◆ Problem details: Only one stretch of the data below should be repeated: the lines from the line containing "(6) 3-Oxohexanoyl-[acp] <=>" through the line containing "(7) (3R)-3-Hydroxyhexanoyl-[acyl-carrier protein]", inclusive, exactly as they are.

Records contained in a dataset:
◆ ◆ ◆ ◆ ◆ ◆ ◆

Transport, solvent extrusion in an organism or community that the file does not name
Subsystem of P3_G1 (Mvgnu/glyclact), a genome-scale metabolic model of an organism or community that the file does not name. It holds 15 reactions and 11 genes.
The model file names no subsystems; reactions are grouped by the subsystem or pathway that their identifiers have in BiGG, VMH, KEGG or MetaCyc.

reaction | equation | compartment | EC | gene rule | PMID
Ampicilin  transport out via proton antiport TtgABC system  periplasmexternal | Ampicillin [periplasm] + H+ [periplasm] => Ampicillin [extracellular space] + H+ [cytosol] | several | - | (GNFGEFAM_00498 and GNFGEFAM_00499 and GNFGEFAM_00500) or (GNFGEFAM_03102 and GNFGEFAM_03103 and GNFGEFAM_03104) | -
Chloramphenicol extrusion | Chloramphenicol [cytosol] + H+ [periplasm] => Chloramphenicol [extracellular space] + H+ [cytosol] | several | - | (GNFGEFAM_00498 and GNFGEFAM_00499 and GNFGEFAM_00500) or (GNFGEFAM_03102 and GNFGEFAM_03103 and GNFGEFAM_03104) | -
Formaldehyde extrusion pump | Formaldehyde [cytosol] + H+ [periplasm] => Formaldehyde [extracellular space] + H+ [cytosol] | several | - | GNFGEFAM_00658 and GNFGEFAM_02291 and GNFGEFAM_02292 | -
Formaldehyde extrusion  pp | Formaldehyde [cytosol] + H+ [periplasm] => Formaldehyde [periplasm] + H+ [cytosol] | several | - | GNFGEFAM_01420 | -
Indole transport out via proton antiport  cytosolexternal | H+ [periplasm] + Indole [cytosol] => H+ [cytosol] + Indole [extracellular space] | several | - | (GNFGEFAM_00498 and GNFGEFAM_00499 and GNFGEFAM_00500) or (GNFGEFAM_03102 and GNFGEFAM_03103 and GNFGEFAM_03104) | -
Indole transport out via proton antiport  periplasmexternal | H+ [periplasm] + Indole [periplasm] => H+ [cytosol] + Indole [extracellular space] | several | - | (GNFGEFAM_00498 and GNFGEFAM_00499 and GNFGEFAM_00500) or (GNFGEFAM_03102 and GNFGEFAM_03103 and GNFGEFAM_03104) | -
M xylene  transport out via proton antiport  cytosolexternal | H+ [periplasm] + M-Xylene [cytosol] => H+ [cytosol] + M-Xylene [extracellular space] | several | - | (GNFGEFAM_00498 and GNFGEFAM_00499 and GNFGEFAM_00500) or (GNFGEFAM_03102 and GNFGEFAM_03103 and GNFGEFAM_03104) | -
M xylene transport out via proton antiport  periplasmexternal | H+ [periplasm] + M-Xylene [periplasm] => H+ [cytosol] + M-Xylene [extracellular space] | several | - | (GNFGEFAM_00498 and GNFGEFAM_00499 and GNFGEFAM_00500) or (GNFGEFAM_03102 and GNFGEFAM_03103 and GNFGEFAM_03104) | -
P xylene  transport out via proton antiport  cytosolexternal | H+ [periplasm] + P-methyltoluene [cytosol] => H+ [cytosol] + P-methyltoluene [extracellular space] | several | - | (GNFGEFAM_00498 and GNFGEFAM_00499 and GNFGEFAM_00500) or (GNFGEFAM_03102 and GNFGEFAM_03103 and GNFGEFAM_03104) | -
P xylene transport out via proton antiport  periplasmexternal | H+ [periplasm] + P-methyltoluene [periplasm] => H+ [cytosol] + P-methyltoluene [extracellular space] | several | - | (GNFGEFAM_00498 and GNFGEFAM_00499 and GNFGEFAM_00500) or (GNFGEFAM_03102 and GNFGEFAM_03103 and GNFGEFAM_03104) | -
Toluene  transport out via proton antiport  cytosolexternal | H+ [periplasm] + Toluene [cytosol] => H+ [cytosol] + Toluene [extracellular space] | several | - | (GNFGEFAM_00498 and GNFGEFAM_00499 and GNFGEFAM_00500) or (GNFGEFAM_03102 and GNFGEFAM_03103 and GNFGEFAM_03104) | -
Toluene  transport out via proton antiport  cytosolperiplasm | H+ [periplasm] + Toluene [cytosol] => H+ [cytosol] + Toluene [periplasm] | several | - | GNFGEFAM_01124 | -
Toluene transport out via proton antiport  periplasmexternal | H+ [periplasm] + Toluene [periplasm] => H+ [cytosol] + Toluene [extracellular space] | several | - | (GNFGEFAM_00498 and GNFGEFAM_00499 and GNFGEFAM_00500) or (GNFGEFAM_03102 and GNFGEFAM_03103 and GNFGEFAM_03104) | -
Tetracycline transport via TtgABC  system | H+ [periplasm] + Tetracycline [cytosol] => H+ [cytosol] + Tetracycline [extracellular space] | several | - | (GNFGEFAM_00498 and GNFGEFAM_00499 and GNFGEFAM_00500) or (GNFGEFAM_03102 and GNFGEFAM_03103 and GNFGEFAM_03104) | -
Tetracycline Efflux  MSF | H+ [periplasm] + Tetracycline [cytosol] => H+ [cytosol] + Tetracycline [periplasm] | several | - | GNFGEFAM_01124 | -
Metabolic pathways - Commensalibacter melissae ESL0284 (part 1 of 6)
KEGG pathway comm01100
Organism: Commensalibacter melissae ESL0284 (Prokaryotes > Bacteria > Alphaproteobacteria > Commensalibacter)
Class: Pathway map

Fatty acid biosynthesis, elongation (module M00083, complete in this genome)
(1) Acetyl-[acyl-carrier protein] + Malonyl-[acyl-carrier protein] <=> Acetoacetyl-[acp]. Acetyl-[acyl-carrier protein] + Malonyl-[acyl-carrier protein] <=> Acetoacetyl-[acp] + CO2 + Acyl-carrier protein (R04355, EC 2.3.1.179). Catalysed by 3-oxoacyl-[acyl-carrier-protein] synthase II: fabF (GN303_07885).
(2) Acetoacetyl-[acp] <=> (3R)-3-Hydroxybutanoyl-[acyl-carrier protein]. (3R)-3-Hydroxybutanoyl-[acyl-carrier protein] + NADP+ <=> Acetoacetyl-[acp] + NADPH + H+ (R04533, EC 1.1.1.100). Catalysed by 3-oxoacyl-[acyl-carrier protein] reductase: GN303_07895.
(3) (3R)-3-Hydroxybutanoyl-[acyl-carrier protein] <=> But-2-enoyl-[acyl-carrier protein]. (3R)-3-Hydroxybutanoyl-[acyl-carrier protein] <=> But-2-enoyl-[acyl-carrier protein] + H2O (R04428, EC 4.2.1.59). Catalysed by 3-hydroxyacyl-[acyl-carrier-protein] dehydratase: fabZ (GN303_05350).
(4) But-2-enoyl-[acyl-carrier protein] <=> Butyryl-[acp]. Butyryl-[acp] + NAD+ <=> But-2-enoyl-[acyl-carrier protein] + NADH + H+ (R04429, EC 1.3.1.9). Catalysed by enoyl-[acyl-carrier protein] reductase I: fabI (GN303_00245); enoyl-[acyl-carrier protein] reductase II: GN303_00970. Alternatively: Butyryl-[acp] + NADP+ <=> But-2-enoyl-[acyl-carrier protein] + NADPH + H+ (R04430, EC 1.3.1.10). Catalysed by enoyl-[acyl-carrier protein] reductase I: fabI.
(5) Butyryl-[acp] + Malonyl-[acyl-carrier protein] <=> 3-Oxohexanoyl-[acp]. Butyryl-[acp] + Malonyl-[acyl-carrier protein] <=> 3-Oxohexanoyl-[acp] + CO2 + Acyl-carrier protein (R04952, EC 2.3.1.179). Catalysed by 3-oxoacyl-[acyl-carrier-protein] synthase II: fabF.
(6) 3-Oxohexanoyl-[acp] <=> (3R)-3-Hydroxyhexanoyl-[acyl-carrier protein]. (3R)-3-Hydroxyhexanoyl-[acyl-carrier protein] + NADP+ <=> 3-Oxohexanoyl-[acp] + NADPH + H+ (R04953, EC 1.1.1.100). Catalysed by 3-oxoacyl-[acyl-carrier protein] reductase: GN303_07895.
(7) (3R)-3-Hydroxyhexanoyl-[acyl-carrier protein] <=> trans-Hex-2-enoyl-[acp]. (3R)-3-Hydroxyhexanoyl-[acyl-carrier protein] <=> trans-Hex-2-enoyl-[acp] + H2O (R04954, EC 4.2.1.59). Catalysed by 3-hydroxyacyl-[acyl-carrier-protein] dehydratase: fabZ.
(8) trans-Hex-2-enoyl-[acp] <=> Hexanoyl-[acp]. Hexanoyl-[acp] + NAD+ <=> trans-Hex-2-enoyl-[acp] + NADH + H+ (R04955, EC 1.3.1.9). Catalysed by enoyl-[acyl-carrier protein] reductase I: fabI; enoyl-[acyl-carrier protein] reductase II: GN303_00970. Alternatively: Hexanoyl-[acp] + NADP+ <=> trans-Hex-2-enoyl-[acp] + NADPH + H+ (R04956, EC 1.3.1.10). Catalysed by enoyl-[acyl-carrier protein] reductase I: fabI.
(9) Hexanoyl-[acp] + Malonyl-[acyl-carrier protein] <=> 3-Oxooctanoyl-[acp]. Hexanoyl-[acp] + Malonyl-[acyl-carrier protein] <=> 3-Oxooctanoyl-[acp] + CO2 + Acyl-carrier protein (R04957, EC 2.3.1.179). Catalysed by 3-oxoacyl-[acyl-carrier-protein] synthase II: fabF.
(10) 3-Oxooctanoyl-[acp] <=> (3R)-3-Hydroxyoctanoyl-[acyl-carrier protein]. (3R)-3-Hydroxyoctanoyl-[acyl-carrier protein] + NADP+ <=> 3-Oxooctanoyl-[acp] + NADPH + H+ (R04536, EC 1.1.1.100). Catalysed by 3-oxoacyl-[acyl-carrier protein] reductase: GN303_07895.
(11) (3R)-3-Hydroxyoctanoyl-[acyl-carrier protein] <=> trans-Oct-2-enoyl-[acp]. (3R)-3-Hydroxyoctanoyl-[acyl-carrier protein] <=> trans-Oct-2-enoyl-[acp] + H2O (R04537, EC 4.2.1.59). Catalysed by 3-hydroxyacyl-[acyl-carrier-protein] dehydratase: fabZ.
(12) trans-Oct-2-enoyl-[acp] <=> Octanoyl-[acp]. Octanoyl-[acp] + NAD+ <=> trans-Oct-2-enoyl-[acp] + NADH + H+ (R04958, EC 1.3.1.9). Catalysed by enoyl-[acyl-carrier protein] reductase I: fabI; enoyl-[acyl-carrier protein] reductase II: GN303_00970. Alternatively: Octanoyl-[acp] + NADP+ <=> trans-Oct-2-enoyl-[acp] + NADPH + H+ (R04959, EC 1.3.1.10). Catalysed by enoyl-[acyl-carrier protein] reductase I: fabI.
(13) Octanoyl-[acp] + Malonyl-[acyl-carrier protein] <=> 3-Oxodecanoyl-[acp]. Octanoyl-[acp] + Malonyl-[acyl-carrier protein] <=> 3-Oxodecanoyl-[acp] + CO2 + Acyl-carrier protein (R04960, EC 2.3.1.179). Catalysed by 3-oxoacyl-[acyl-carrier-protein] synthase II: fabF.
(14) 3-Oxodecanoyl-[acp] <=> (3R)-3-Hydroxydecanoyl-[acyl-carrier protein]. (3R)-3-Hydroxydecanoyl-[acyl-carrier protein] + NADP+ <=> 3-Oxodecanoyl-[acp] + NADPH (R04534, EC 1.1.1.100). Catalysed by 3-oxoacyl-[acyl-carrier protein] reductase: GN303_07895.
(15) (3R)-3-Hydroxydecanoyl-[acyl-carrier protein] <=> trans-Dec-2-enoyl-[acp]. (3R)-3-Hydroxydecanoyl-[acyl-carrier protein] <=> trans-Dec-2-enoyl-[acp] + H2O (R04535, EC 4.2.1.59). Catalysed by 3-hydroxyacyl-[acyl-carrier-protein] dehydratase: fabZ.
(16) trans-Dec-2-enoyl-[acp] <=> Decanoyl-[acp]. Decanoyl-[acp] + NAD+ <=> trans-Dec-2-enoyl-[acp] + NADH + H+ (R04961, EC 1.3.1.9). Catalysed by enoyl-[acyl-carrier protein] reductase I: fabI; enoyl-[acyl-carrier protein] reductase II: GN303_00970. Alternatively: Decanoyl-[acp] + NADP+ <=> trans-Dec-2-enoyl-[acp] + NADPH + H+ (R04962, EC 1.3.1.10). Catalysed by enoyl-[acyl-carrier protein] reductase I: fabI.
(17) Decanoyl-[acp] + Malonyl-[acyl-carrier protein] <=> 3-Oxododecanoyl-[acp]. Decanoyl-[acp] + Malonyl-[acyl-carrier protein] <=> 3-Oxododecanoyl-[acp] + CO2 + Acyl-carrier protein (R04963, EC 2.3.1.179). Catalysed by 3-oxoacyl-[acyl-carrier-protein] synthase II: fabF.
(18) 3-Oxododecanoyl-[acp] <=> (3R)-3-Hydroxydodecanoyl-[acyl-carrier protein]. (3R)-3-Hydroxydodecanoyl-[acyl-carrier protein] + NADP+ <=> 3-Oxododecanoyl-[acp] + NADPH + H+ (R04964, EC 1.1.1.100). Catalysed by 3-oxoacyl-[acyl-carrier protein] reductase: GN303_07895.
(19) (3R)-3-Hydroxydodecanoyl-[acyl-carrier protein] <=> trans-Dodec-2-enoyl-[acp]. (3R)-3-Hydroxydodecanoyl-[acyl-carrier protein] <=> trans-Dodec-2-enoyl-[acp] + H2O (R04965, EC 4.2.1.59). Catalysed by 3-hydroxyacyl-[acyl-carrier-protein] dehydratase: fabZ.
(20) trans-Dodec-2-enoyl-[acp] <=> Dodecanoyl-[acyl-carrier protein]. Dodecanoyl-[acyl-carrier protein] + NAD+ <=> trans-Dodec-2-enoyl-[acp] + NADH + H+ (R04724, EC 1.3.1.9). Catalysed by enoyl-[acyl-carrier protein] reductase I: fabI; enoyl-[acyl-carrier protein] reductase II: GN303_00970. Alternatively: Dodecanoyl-[acyl-carrier protein] + NADP+ <=> trans-Dodec-2-enoyl-[acp] + NADPH + H+ (R04725, EC 1.3.1.10). Catalysed by enoyl-[acyl-carrier protein] reductase I: fabI.
(21) Dodecanoyl-[acyl-carrier protein] + Malonyl-[acyl-carrier protein] <=> 3-Oxotetradecanoyl-[acp]. Dodecanoyl-[acyl-carrier protein] + Malonyl-[acyl-carrier protein] <=> 3-Oxotetradecanoyl-[acp] + CO2 + Acyl-carrier protein (R04726, EC 2.3.1.179). Catalysed by 3-oxoacyl-[acyl-carrier-protein] synthase II: fabF.
(22) 3-Oxotetradecanoyl-[acp] <=> (3R)-3-Hydroxytetradecanoyl-[acyl-carrier protein]. (3R)-3-Hydroxytetradecanoyl-[acyl-carrier protein] + NADP+ <=> 3-Oxotetradecanoyl-[acp] + NADPH + H+ (R04566, EC 1.1.1.100). Catalysed by 3-oxoacyl-[acyl-carrier protein] reductase: GN303_07895.
(23) (3R)-3-Hydroxytetradecanoyl-[acyl-carrier protein] <=> trans-Tetradec-2-enoyl-[acp]. (3R)-3-Hydroxytetradecanoyl-[acyl-carrier protein] <=> trans-Tetradec-2-enoyl-[acp] + H2O (R04568, EC 4.2.1.59). Catalysed by 3-hydroxyacyl-[acyl-carrier-protein] dehydratase: fabZ.
(24) trans-Tetradec-2-enoyl-[acp] <=> Tetradecanoyl-[acp]. Tetradecanoyl-[acp] + NAD+ <=> trans-Tetradec-2-enoyl-[acp] + NADH + H+ (R04966, EC 1.3.1.9). Catalysed by enoyl-[acyl-carrier protein] reductase I: fabI; enoyl-[acyl-carrier protein] reductase II: GN303_00970. Alternatively: Tetradecanoyl-[acp] + NADP+ <=> trans-Tetradec-2-enoyl-[acp] + NADPH + H+ (R04967, EC 1.3.1.10). Catalysed by enoyl-[acyl-carrier protein] reductase I: fabI.
(25) Tetradecanoyl-[acp] + Malonyl-[acyl-carrier protein] <=> 3-Oxohexadecanoyl-[acp]. Tetradecanoyl-[acp] + Malonyl-[acyl-carrier protein] <=> 3-Oxohexadecanoyl-[acp] + CO2 + Acyl-carrier protein (R04968, EC 2.3.1.179). Catalysed by 3-oxoacyl-[acyl-carrier-protein] synthase II: fabF.
(26) 3-Oxohexadecanoyl-[acp] <=> (3R)-3-Hydroxypalmitoyl-[acyl-carrier protein]. (3R)-3-Hydroxypalmitoyl-[acyl-carrier protein] + NADP+ <=> 3-Oxohexadecanoyl-[acp] + NADPH + H+ (R04543, EC 1.1.1.100). Catalysed by 3-oxoacyl-[acyl-carrier protein] reductase: GN303_07895.
(27) (3R)-3-Hydroxypalmitoyl-[acyl-carrier protein] <=> trans-Hexadec-2-enoyl-[acp]. (3R)-3-Hydroxypalmitoyl-[acyl-carrier protein] <=> trans-Hexadec-2-enoyl-[acp] + H2O (R04544, EC 4.2.1.59). Catalysed by 3-hydroxyacyl-[acyl-carrier-protein] dehydratase: fabZ.
(28) trans-Hexadec-2-enoyl-[acp] <=> Hexadecanoyl-[acp]. Hexadecanoyl-[acp] + NAD+ <=> trans-Hexadec-2-enoyl-[acp] + NADH + H+ (R04969, EC 1.3.1.9). Catalysed by enoyl-[acyl-carrier protein] reductase I: fabI; enoyl-[acyl-carrier protein] reductase II: GN303_00970. Alternatively: Hexadecanoyl-[acp] + NADP+ <=> trans-Hexadec-2-enoyl-[acp] + NADPH + H+ (R04970, EC 1.3.1.10). Catalysed by enoyl-[acyl-carrier protein] reductase I: fabI.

◆ ◆ ◆ ◆ ◆ ◆ ◆

◆ Answer below:
(6) 3-Oxohexanoyl-[acp] <=> (3R)-3-Hydroxyhexanoyl-[acyl-carrier protein]. (3R)-3-Hydroxyhexanoyl-[acyl-carrier protein] + NADP+ <=> 3-Oxohexanoyl-[acp] + NADPH + H+ (R04953, EC 1.1.1.100). Catalysed by 3-oxoacyl-[acyl-carrier protein] reductase: GN303_07895.
(7) (3R)-3-Hydroxyhexanoyl-[acyl-carrier protein] <=> trans-Hex-2-enoyl-[acp]. (3R)-3-Hydroxyhexanoyl-[acyl-carrier protein] <=> trans-Hex-2-enoyl-[acp] + H2O (R04954, EC 4.2.1.59). Catalysed by 3-hydroxyacyl-[acyl-carrier-protein] dehydratase: fabZ.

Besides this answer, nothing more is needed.